HOW TO COMPLETE THIS TASK → At the line that contains "Genes: WP_004214561.1 or", begin setting down every line word for word, and stop after the last line of the listing.

::::::::

Selenoamino acid metabolism in Klebsiella pneumoniae subsp pneumoniae DSM 30104
Subsystem of AGORA2 Klebsiella pneumoniae subsp pneumoniae DSM 30104, a genome-scale metabolic model of Klebsiella pneumoniae subsp pneumoniae DSM 30104, version 2.01. It holds 4 reactions and 9 genes.
Reactions are grouped by the subsystem they have in other AGORA2 strains.

1. Cystathionine Gamma-Lyase (HMR_7137), EC 4.4.1.1
   Water + selenomethionine ⇌ 2-Oxobutanoate + Methaneselenol + Ammonium  (cytoplasm)
   Genes: UUU_RS06120
   KEGG R04770

2. Se-Adenosylselenohomocysteine Hydrolase (SEAHCYSHYD), EC 3.3.1.1
   Water + Se-Adenosylselenohomocysteine → Adenosine + Selenohomocysteine  (cytoplasm)
   Genes: WP_004214561.1 or WP_021313366.1 or UUU_RS0115480 or WP_025861889.1 or UUU_RS0119180
   MetaNetX MNXR4794

3. Selenophosphate Synthase (SELNPS), EC 2.7.9.3
   ATP + Water + Selenide → AMP + hydrogenphosphate + Selenophosphate  (cytoplasm)
   Genes: UUU_RS08710 or WP_002920552.1
   MetaNetX MNXR84186

4. selenocysteine synthase (SELCYSS), EC 2.9.1.1
   Selenophosphate + L-Seryl-tRNA(Sec) → proton + hydrogenphosphate + L-Selenocysteinyl-tRNA(Sec)  (cytoplasm)
   Genes: WP_004148566.1

Genes: UUU_RS06120, WP_004214561.1, WP_021313366.1, UUU_RS0115480, WP_025861889.1, UUU_RS0119180, WP_004148566.1, UUU_RS08710, WP_002920552.1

::::::::

REPLY →
   Genes: WP_004214561.1 or WP_021313366.1 or UUU_RS0115480 or WP_025861889.1 or UUU_RS0119180
   MetaNetX MNXR4794

3. Selenophosphate Synthase (SELNPS), EC 2.7.9.3
   ATP + Water + Selenide → AMP + hydrogenphosphate + Selenophosphate  (cytoplasm)
   Genes: UUU_RS08710 or WP_002920552.1
   MetaNetX MNXR84186

4. selenocysteine synthase (SELCYSS), EC 2.9.1.1
   Selenophosphate + L-Seryl-tRNA(Sec) → proton + hydrogenphosphate + L-Selenocysteinyl-tRNA(Sec)  (cytoplasm)
   Genes: WP_004148566.1

Genes: UUU_RS06120, WP_004214561.1, WP_021313366.1, UUU_RS0115480, WP_025861889.1, UUU_RS0119180, WP_004148566.1, UUU_RS08710, WP_002920552.1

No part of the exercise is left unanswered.